A question regarding plots with matplotlib in python


i hope i can find someone among you who can help me to master the first steps with matplot.

the following scenario is currently bothering me: I am using a custom trained YoloV5 model to apply object detection to a video.

now i can detect n objects per frame, which i generate via screenshot from the video. These objects I would like to plot in a chess-like field as this is applied to a video so it is also necessary to have something like a live-graph.

i am already so far that i get the information and also the positions on the detected objects (x-axis and y-axis) extracted, however i fail miserably at plotting this information...

i actually thought that the graph should have an x-axis which should get the height of the image and the y-axis the width of the image...

could someone here help me with this?

to be more precise - here's the loop for the inferecing including the pandas array with the detections. for each detected object i want to plot the position on the image to the figure

while True:
    current_screen_shot = pyautogui.screenshot(
        region=(window.left, window.top, window.width, window.height)
    )

    # start inference
    results = model(current_screen_shot, size=640)

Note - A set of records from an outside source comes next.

- 3,4-dihydroxymandelaldehyde + H2O + NAD+ => 3,4-dihydroxymandelate + 2 H+ + NADH in the cytosol. MAR06753 (EC 1.2.1.5), encoded by ALDH3B1 or ALDH3A1 or ALDH3B2 or ALDH1A3. PMID 10424772, 11958479, 3466164.
- 3,4-dihydroxymandelate + SAM <=> H+ + SAH + vanillylmandelate in the cytosol. MAR06755 (EC 2.1.1.6), encoded by COMT or LRRC51 or TOMT.
- 3,4-dihydroxymandelaldehyde + H2O + NADP+ => 3,4-dihydroxymandelate + 2 H+ + NADPH in the cytosol. MAR06754 (EC 1.2.1.5), encoded by ALDH3B1 or ALDH3A1 or ALDH3B2 or ALDH1A3. PMID 11790142, 12604221. Closed in the default model.
- 3,4-dihydroxymandelaldehyde + H+ + NADH <=> 3,4-dihydroxyphenylethyleneglycol + NAD+ in the cytosol. MAR06756 (EC 1.1.1.1), encoded by ADHFE1 or ADH6 or ADH1A or ADH7 or ADH1B or ADH5 or ADH4 or ADH1C.
- adrenaline + SAM => H+ + L-metanephrine + SAH in the cytosol. MAR06746 (EC 2.1.1.6), encoded by COMT or LRRC51 or TOMT.
- H2O + L-metanephrine + O2 => 3-methoxy-4-hydroxyphenylglycolaldehyde + H2O2 + methylamine in the cytosol. MAR06747 (EC 1.4.3.4), encoded by MAOB or MAOA. Closed in the default model.
- 3-methoxy-4-hydroxyphenylglycolaldehyde + H2O + NAD+ => 2 H+ + NADH + vanillylmandelate in the cytosol. MAR06748 (EC 1.2.1.5), encoded by ALDH3B1 or ALDH3A1 or ALDH3B2 or ALDH1A3. PMID 17379813, 18621017. Closed in the default model.
- 3-methoxy-4-hydroxyphenylglycolaldehyde + H2O + NADP+ => 2 H+ + NADPH + vanillylmandelate in the cytosol. MAR06749 (EC 1.2.1.5), encoded by ALDH3B1 or ALDH3A1 or ALDH3B2 or ALDH1A3. PMID 17379813, 18621017. Closed in the default model.
- noradrenaline + SAM => H+ + normetanephrine + SAH in the cytosol. MAR06750 (EC 2.1.1.6), encoded by COMT or LRRC51 or TOMT.
- H2O + normetanephrine + O2 => 3-methoxy-4-hydroxyphenylglycolaldehyde + H+ + H2O2 + NH3 in the cytosol. MAR06751 (EC 1.4.3.4), encoded by MAOB or MAOA. Closed in the default model.
- H2O + noradrenaline + O2 => 3,4-dihydroxymandelaldehyde + H+ + H2O2 + NH3 in the cytosol. MAR06752 (EC 1.4.3.4), encoded by MAOB or MAOA. Closed in the default model.
- dopamine + H2O + O2 => 3,4-dihydroxyphenylacetaldehyde + H+ + H2O2 + NH3 in the cytosol. MAR06758 (EC 1.4.3.4, 1.4.3.6, 1.4.3.21, 1.4.3.22), encoded by AOC1 or MAOB or AOC3 or AOC2 or MAOA.
- 3,4-dihydroxyphenylacetaldehyde + H2O + NAD+ => 3,4-dihydroxyphenylacetate + 2 H+ + NADH in the cytosol. MAR06760 (EC 1.2.1.5), encoded by ALDH3B1 or ALDH3A1 or ALDH3B2 or ALDH1A3. Closed in the default model.
- 3,4-dihydroxyphenylacetate + SAM => H+ + homovanillate + SAH in the cytosol. MAR06762 (EC 2.1.1.6), encoded by COMT or LRRC51 or TOMT.
bg11-EX_photon_e:95.61-ethylene_28Context_Model (extrevaro/e-merlin): Alanine and Aspartate Metabolism
Organism: an organism or community that the file does not name
4 reactions and 5 genes.
The model file names no subsystems; reactions are grouped by the subsystem or pathway that their identifiers have in BiGG, VMH, KEGG or MetaCyc.

1. Alanine racemase, EC 5.1.1.1
   L-Alanine <=> D-Alanine  (cytosol)
   Genes: SGL_RS15085

2. L-asparaginase, EC 3.5.1.1, 3.5.1.38, 3.5.5.4
   H2O + L-Asparagine => L-Aspartate + Ammonium  (cytosol)
   Genes: SGL_RS11775 or SGL_RS15655

3. Asparagine synthase (glutamine-hydrolysing), EC 6.3.5.4
   H2O + ATP C10H12N5O13P3 + L-Aspartate + L-Glutamine => H+ + Diphosphate + L-Glutamate + AMP C10H12N5O7P + L-Asparagine  (cytosol)

4. Aspartate transaminase, EC 2.6.1.1
   L-Aspartate + 2-Oxoglutarate <=> L-Glutamate + Oxaloacetate  (cytosol)
   Genes: SGL_RS13785 or SGL_RS16530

    if results.pandas().xyxy[0].size != 0:
        # we have results

        results.xyxy[0]  # img1 predictions (tensor)
        results.pandas().xyxy[0]  # img1 predictions (pandas)
        print("Got results!")
        time.sleep(2)

        for i in range(results.n):
            ## function to plot each detected object

    else:
        # we have no results
        print("No results!")
        time.sleep(2)


Solution

  • I have solved it myself in the meantime. The problem was of course the layer 8 ;-)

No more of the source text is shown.